The real test for advanced AI is not how independently it can perform, but how effectively it can understand human intentions, communicate clearly, and adapt to human needs – hallmarks of genuinely collaborative intelligence. Achieving that future will require progress at the intersection of AI technology, cognitive psychology, neuroscience, and social science research. In the chapters ahead, we’ll explore augmented cognition in action through real-world examples.
Final Thoughts
A century ago, Clever Hans astonished crowds – not because he could compute, but because he could learn – reading subtle cues, responding to context, and moving in tune with human signals. From the brute-force calculations of Deep Blue to the “intuition” of AlphaGo, AI has come a long way in emulating core aspects of human cognition: perception, attention, memory, learning, and executive function.
Looking through this comparative lens shows us both the marvel of human cognition and the current limitations – and opportunities – of its machine analogs. This chapter also introduced the emerging promise of human–AI collaboration.
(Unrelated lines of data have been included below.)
## Tetrahydrofolate biosynthesis, GTP => THF (module M00126, complete in this genome)
(1) GTP <=> Formamidopyrimidine nucleoside triphosphate. GTP + H2O <=> Formamidopyrimidine nucleoside triphosphate (R00428, EC 3.5.4.16). Catalysed by GTP cyclohydrolase IB: folE2 (Q2T90_08130).
(2) Formamidopyrimidine nucleoside triphosphate <=> 2,5-Diaminopyrimidine nucleoside triphosphate. Formamidopyrimidine nucleoside triphosphate + H2O <=> 2,5-Diaminopyrimidine nucleoside triphosphate + Formate (R05046, EC 3.5.4.16). Catalysed by GTP cyclohydrolase IB: folE2.
(3) 2,5-Diaminopyrimidine nucleoside triphosphate <=> 2,5-Diamino-6-(5'-triphosphoryl-3',4'-trihydroxy-2'-oxopentyl)-amino-4-oxopyrimidine (R05048, EC 3.5.4.16). Catalysed by GTP cyclohydrolase IB: folE2.
(4) 2,5-Diamino-6-(5'-triphosphoryl-3',4'-trihydroxy-2'-oxopentyl)-amino-4-oxopyrimidine <=> 7,8-Dihydroneopterin 3'-triphosphate. 7,8-Dihydroneopterin 3'-triphosphate + H2O <=> 2,5-Diamino-6-(5'-triphosphoryl-3',4'-trihydroxy-2'-oxopentyl)-amino-4-oxopyrimidine (R04639, EC 3.5.4.16). Catalysed by GTP cyclohydrolase IB: folE2.
(5) 7,8-Dihydroneopterin 3'-triphosphate <=> Dihydroneopterin phosphate. Reaction R04638. No gene of this genome is placed on this step.
(6) Dihydroneopterin phosphate <=> 7,8-Dihydroneopterin. Reaction R04621. No gene of this genome is placed on this step.
* Alternative to steps 5-6: 7,8-Dihydroneopterin 3'-triphosphate <=> 7,8-Dihydroneopterin. 7,8-Dihydroneopterin 3'-triphosphate + 3 H2O <=> 7,8-Dihydroneopterin + 3 Orthophosphate (R04620, EC 3.1.3.1). Catalysed by alkaline phosphatase: Q2T90_05550.
(7) 7,8-Dihydroneopterin <=> 6-(Hydroxymethyl)-7,8-dihydropterin. 7,8-Dihydroneopterin <=> Glycolaldehyde + 6-(Hydroxymethyl)-7,8-dihydropterin (R03504, EC 4.1.2.25). Catalysed by 7,8-dihydroneopterin aldolase/epimerase/oxygenase: folB (Q2T90_07730).
(8) 6-(Hydroxymethyl)-7,8-dihydropterin <=> 6-Hydroxymethyl-7,8-dihydropterin diphosphate. ATP + 6-(Hydroxymethyl)-7,8-dihydropterin <=> AMP + 6-Hydroxymethyl-7,8-dihydropterin diphosphate (R03503, EC 2.7.6.3). Catalysed by 2-amino-4-hydroxy-6-hydroxymethyldihydropteridine diphosphokinase: folK (Q2T90_07735).
(9) From the product of step 7: 6-(Hydroxymethyl)-7,8-dihydropterin <=> Dihydropteroate. 6-(Hydroxymethyl)-7,8-dihydropterin + 4-Aminobenzoate <=> Dihydropteroate + H2O (R03066, EC 2.5.1.15). Catalysed by dihydropteroate synthase: folP (Q2T90_07725).
(10) From the product of step 8: 6-Hydroxymethyl-7,8-dihydropterin diphosphate <=> Dihydropteroate. 6-Hydroxymethyl-7,8-dihydropterin diphosphate + 4-Aminobenzoate <=> Diphosphate + Dihydropteroate (R03067, EC 2.5.1.15). Catalysed by dihydropteroate synthase: folP.
(11) Dihydropteroate <=> Dihydrofolate. ATP + Dihydropteroate + L-Glutamate <=> ADP + Orthophosphate + Dihydrofolate (R02237, EC 6.3.2.12, 6.3.2.17). Catalysed by dihydrofolate synthase / folylpolyglutamate synthase: Q2T90_01480.
(12) Dihydrofolate <=> Tetrahydrofolate. Tetrahydrofolate + NAD+ <=> Dihydrofolate + NADH + H+ (R00936, EC 1.5.1.3). Catalysed by dihydrofolate reductase: Q2T90_00465. Alternatively: Tetrahydrofolate + NADP+ <=> Dihydrofolate + NADPH + H+ (R00939, EC 1.5.1.3). Catalysed by dihydrofolate reductase: Q2T90_00465.

## Pentose phosphate pathway (Pentose phosphate cycle) (module M00004, complete in this genome)
(1) beta-D-Glucose 6-phosphate <=> D-Glucono-1,5-lactone 6-phosphate. beta-D-Glucose 6-phosphate + NADP+ <=> D-Glucono-1,5-lactone 6-phosphate + NADPH + H+ (R02736, EC 1.1.1.363, 1.1.1.49). Catalysed by glucose-6-phosphate 1-dehydrogenase: zwf (Q2T90_00785). Alternatively: beta-D-Glucose 6-phosphate + NAD+ <=> D-Glucono-1,5-lactone 6-phosphate + NADH + H+ (R10907, EC 1.1.1.363). Catalysed by glucose-6-phosphate 1-dehydrogenase: zwf.
(2) D-Glucono-1,5-lactone 6-phosphate <=> 6-Phospho-D-gluconate. D-Glucono-1,5-lactone 6-phosphate + H2O <=> 6-Phospho-D-gluconate (R02035, EC 3.1.1.31). Catalysed by 6-phosphogluconolactonase: Q2T90_02710.
(3) 6-Phospho-D-gluconate <=> D-Ribulose 5-phosphate. 6-Phospho-D-gluconate + NADP+ <=> D-Ribulose 5-phosphate + CO2 + NADPH + H+ (R01528, EC 1.1.1.44). Catalysed by 6-phosphogluconate dehydrogenase: gndA (Q2T90_00800). Alternatively: 6-Phospho-D-gluconate + NAD+ <=> D-Ribulose 5-phosphate + CO2 + NADH + H+ (R10221, EC 1.1.1.343). Catalysed by 6-phosphogluconate dehydrogenase: gndA.
(4) D-Ribulose 5-phosphate <=> D-Xylulose 5-phosphate (R01529, EC 5.1.3.1). Catalysed by ribulose-phosphate 3-epimerase: rpe (Q2T90_11170).
(5) From the product of step 3: D-Ribulose 5-phosphate <=> D-Ribose 5-phosphate. D-Ribose 5-phosphate <=> D-Ribulose 5-phosphate (R01056, EC 5.3.1.6). Catalysed by ribose 5-phosphate isomerase A: Q2T90_04245.
(6) D-Ribose 5-phosphate + D-Xylulose 5-phosphate <=> Sedoheptulose 7-phosphate + D-Glyceraldehyde 3-phosphate. Sedoheptulose 7-phosphate + D-Glyceraldehyde 3-phosphate <=> D-Ribose 5-phosphate + D-Xylulose 5-phosphate (R01641, EC 2.2.1.1). Catalysed by transketolase: tkt (Q2T90_00085).
(7) Sedoheptulose 7-phosphate + D-Glyceraldehyde 3-phosphate <=> D-Erythrose 4-phosphate + D-Fructose 6-phosphate (R08575, EC 2.2.1.2). Catalysed by transaldolase: Q2T90_02005.
(8) D-Erythrose 4-phosphate + D-Xylulose 5-phosphate <=> D-Fructose 6-phosphate + D-Glyceraldehyde 3-phosphate. D-Fructose 6-phosphate + D-Glyceraldehyde 3-phosphate <=> D-Erythrose 4-phosphate + D-Xylulose 5-phosphate (R01067, EC 2.2.1.1). Catalysed by transketolase: tkt.
(9) D-Fructose 6-phosphate <=> alpha-D-Glucose 6-phosphate. alpha-D-Glucose 6-phosphate <=> D-Fructose 6-phosphate (R13199, EC 5.3.1.9). Catalysed by glucose-6-phosphate isomerase: Q2T90_10070.
(10) alpha-D-Glucose 6-phosphate <=> beta-D-Glucose 6-phosphate (R02739, EC 5.3.1.9). Catalysed by glucose-6-phosphate isomerase: Q2T90_10070.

The most exciting future isn’t machines that think like us, but systems that think with us.
Yet something is still missing. Cognition never operates in isolation; it’s guided by feeling, shaped by mood, and filtered through relationships. That’s where we’re headed next as we explore emotion.
Key Takeaways
Human cognition is composed of multiple interacting systems – visual–spatial perception, attention control, memory, and executive function – that enable flexible, adaptive behavior in complex environments.
AI mimics many cognitive functions through deep neural networks and attention mechanisms, but still struggles with context, intuitive judgment, and nuance.
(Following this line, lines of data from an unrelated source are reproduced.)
Lipopolysaccharide biosynthesis in Escherichia coli O157 H7 str EC4084
Subsystem of AGORA2 Escherichia coli O157 H7 str EC4084, a genome-scale metabolic model of Escherichia coli O157 H7 str EC4084, version 2.01. It holds 30 reactions and 22 genes.

reaction | equation | compartment | EC | gene rule | PMID
3-deoxy-D-manno-octulosonic-acid 8-phosphate synthease, reversible | D-Arabinose 5-phosphate + H2O + Phosphoenolpyruvate <-> 3-Deoxy-D-manno-octulosonate 8-phosphate + phosphate | cytosol | 2.5.1.55 | EC4084_RS12370 | -
3-deoxy-manno-octulosonate-8-phosphatase | H2O + 3-Deoxy-D-manno-octulosonate 8-phosphate -> 3-Deoxy-D-manno-2-octulosonate + phosphate | cytosol | 3.1.3.45 | EC4084_RS01640 | -
3-deoxy-manno-octulosonate cytidylyltransferase | CTP + 3-Deoxy-D-manno-2-octulosonate -> CMP-3-deoxy-D-manno-octulosonate + Diphosphate | cytosol | 2.7.7.38 | EC4084_RS22575 | -
3-deoxy-D-manno-octulosonic acid transferase | CMP-3-deoxy-D-manno-octulosonate + KDO-lipid IV(A) <-> CMP + H+ + KDO(2)-lipid IV(A) | cytosol | 2.4.99.13 | - | -
Endotoxin Synthesis (lauroyl transferase) | Dodecanoyl-ACP (n-C12:0ACP) + KDO(2)-lipid IV(A) -> acyl carrier protein + KDO(2)-lipid IV(A) with laurate | cytosol | 2.3.1.- | EC4084_RS01000 or EC4084_RS09275 or EC4084_RS22910 or EC4084_RS15385 | -
Endotoxin Synthesis (myristoyl transferase) | KDO(2)-lipid IV(A) with laurate + Myristoyl-ACP (n-C14:0ACP) -> acyl carrier protein + KDO(2)-lipid (A) | cytosol | 2.3.1.- | - | -
heptosyltransferase I (LPS core synthesis) | ADP-L-glycero-D-manno-heptose + KDO(2)-lipid (A) -> ADP + H+ + heptosyl-kdo2-lipidA | cytosol | 2.4.1.- | EC4084_RS27905 | -
heptosyltransferase II (LPS core synthesis) | ADP-L-glycero-D-manno-heptose + heptosyl-kdo2-lipidA -> ADP + H+ + heptosyl-heptosyl-kdo2-lipidA | cytosol | 2.4.1.- | EC4084_RS27900 | -
LPS heptose kinase I (LPS core synthesis) | ATP + heptosyl-heptosyl-kdo2-lipidA -> ADP + H+ + phospho-heptosyl-heptosyl-kdo2-lipidA | cytosol | 2.7.1.166 | EC4084_RS27935 | -
heptosyltransferase III (LPS core synthesis) | ADP-L-glycero-D-manno-heptose + phospho-heptosyl-heptosyl-kdo2-lipidA -> ADP + H+ + heptosyl-phospho-heptosyl-heptosyl-kdo2-lipidA | cytosol | 2.4.1.- | EC4084_RS27945 | -
LPS heptose kinase II (LPS core synthesis) | ATP + heptosyl-phospho-heptosyl-heptosyl-kdo2-lipidA -> ADP + H+ + phospho-heptosyl-phospho-heptosyl-heptosyl-kdo2-lipidA | cytosol | 2.7.1.167 | EC4084_RS27925 | -
3-deoxy-D-manno-octulosonic acid transferase III (LPS core biosynthesis) | CMP-3-deoxy-D-manno-octulosonate + phospho-heptosyl-phospho-heptosyl-heptosyl-kdo2-lipidA -> CMP + H+ + kdo-phospho-heptosyl-phospho-heptosyl-heptosyl-kdo2-lipidA | cytosol | 2.4.99.12 | - | -
rhamnosyltransferase I (LPS core biosynthesis) | dTDP-L-rhamnose + kdo-phospho-heptosyl-phospho-heptosyl-heptosyl-kdo2-lipidA -> dTDP + H+ + inner core oligosaccharide lipid A (E coli) | cytosol | 2.4.1.- | - | -
glucosyltransferase I (LPS core synthesis) | inner core oligosaccharide lipid A (E coli) + UDPglucose -> glucosyl-inner core oligosaccharide lipid A + H+ + UDP | cytosol | 2.4.1.- | EC4084_RS27940 | -
galactosyltransferase I (LPS core synthesis) | glucosyl-inner core oligosaccharide lipid A + UDPglucose -> galactosyl-glucosyl-inner core oligosaccharide lipid A + H+ + UDP | cytosol | 2.4.1.- | - | -
glucosyltransferase II (LPS core synthesis) | galactosyl-glucosyl-inner core oligosaccharide lipid A + UDPglucose -> glucosyl-galactosyl-glucosyl-inner core oligosaccharide lipid A + H+ + UDP | cytosol | 2.4.1.- | EC4084_RS27930 | -
glucosyltransferase III (LPS core synthesis) | glucosyl-galactosyl-glucosyl-inner core oligosaccharide lipid A + UDPglucose -> glucosyl-glucosyl-galactosyl-glucosyl-inner core oligosaccharide lipid A + H+ + UDP | cytosol | 2.4.1.- | - | -
heptosyltransferase IV (LPS core synthesis) | ADP-L-glycero-D-manno-heptose + glucosyl-glucosyl-galactosyl-glucosyl-inner core oligosaccharide lipid A -> ADP + core oligosaccharide lipid A + H+ | cytosol | 2.4.1.56 | EC4084_RS27915 | -
3-deoxy-D-manno-octulosonic acid transferase | CMP-3-deoxy-D-manno-octulosonate + 2,3,23-Tetrakis(beta-hydroxymyristoyl)-D-glucosaminyl-1,6-beta-D-glucosamine 1,4-bisphosphate -> CMP + H+ + KDO-lipid IV(A) | cytosol | 2.4.99.12 | - | -
sedoheptulose 7-phosphate isomerase (reversible) | Sedoheptulose 7-phosphate <-> D-Glycero-D-manno-heptose 7-phosphate | cytosol | 5.3.1.- | - | -
D-glycero-D-manno-heptose 7-phosphate kinase | ATP + D-Glycero-D-manno-heptose 7-phosphate -> ADP + D-Glycero-D-manno-heptose 1,7-bisphosphate + H+ | cytosol | 2.7.1.167, 2.7.7.70 | - | -
D-glycero-D-manno-heptose 1,7-bisphosphate phosphatase | D-Glycero-D-manno-heptose 1,7-bisphosphate + H2O -> D-Glycero-D-manno-heptose 1-phosphate + phosphate | cytosol | 3.1.3.82, 3.1.3.83 | EC4084_RS07560 | -
D-glycero-D-manno-hepose 1-phosphate adenyltransferase | ATP + D-Glycero-D-manno-heptose 1-phosphate + H+ -> ADP-D-glycero-D-manno-heptose + Diphosphate | cytosol | 2.7.1.167, 2.7.7.70 | - | -
ADP-D-glycero-D-manno-heptose epimerase | ADP-D-glycero-D-manno-heptose -> ADP-L-glycero-D-manno-heptose | cytosol | 5.1.3.20 | EC4084_RS27895 | -
dTDP-4-dehydrorhamnose reductase, reversible | dTDP-4-dehydro-6-deoxy-L-mannose(2-) + H+ + NADPH <-> dTDP-L-rhamnose + NADP+ | cytosol | 1.1.1.133 | - | -
UDP-3-O-acetylglucosamine deacetylase | H2O + UDP-3-O-(3-hydroxytetradecanoyl)-N-acetylglucosamine -> Acetate + UDP-3-O-(3-hydroxytetradecanoyl)-D-glucosamine | cytosol | 3.5.1.108 | EC4084_RS24130 | -
UDP-3-O-(3-hydroxymyristoyl)glucosamine acyltransferase | (R)-3-Hydroxytetradecanoyl-[acyl-carrier protein] + UDP-3-O-(3-hydroxytetradecanoyl)-D-glucosamine -> acyl carrier protein + H+ + UDP-2,3-bis(3-hydroxytetradecanoyl)glucosamine | cytosol | 2.3.1.191 | EC4084_RS23720 | -
Lipid A disaccaride synthase | 2,3-Bis(3-hydroxytetradecanoyl)-beta-D-glucosaminyl 1-phosphate + UDP-2,3-bis(3-hydroxytetradecanoyl)glucosamine -> H+ + Lipid A Disaccharide + UDP | cytosol | 2.4.1.182 | EC4084_RS23705 | -
Tetraacyldisaccharide 4kinase | ATP + Lipid A Disaccharide -> ADP + H+ + 2,3,23-Tetrakis(beta-hydroxymyristoyl)-D-glucosaminyl-1,6-beta-D-glucosamine 1,4-bisphosphate | cytosol | 2.7.1.130 | EC4084_RS22590 | -
UDP-sugar hydrolase | H2O + UDP-2,3-bis(3-hydroxytetradecanoyl)glucosamine -> 2 H+ + 2,3-Bis(3-hydroxytetradecanoyl)-beta-D-glucosaminyl 1-phosphate + UMP | cytosol | 3.6.1.45 | EC4084_RS03150 | -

Advances in reinforcement learning and meta-learning are enabling more flexible, data-efficient AI models, but these systems still demand vast resources compared to the efficiency of human learning through experience and reflection.
Understanding implicit versus explicit memory – and their behavioral consequences – can help in designing AI meant to simulate habits, preferences, or decision patterns.
Executive function, especially cognitive control, is fundamental to how humans make choices. AI designed to support rather than override this process can lead to better outcomes.
Augmented cognition emphasizes partnership, not replacement. By combining AI’s speed, precision, and pattern recognition with human intuition and emotional intelligence, collaborative systems can expand human thinking, and improve decision-making beyond what either could achieve alone.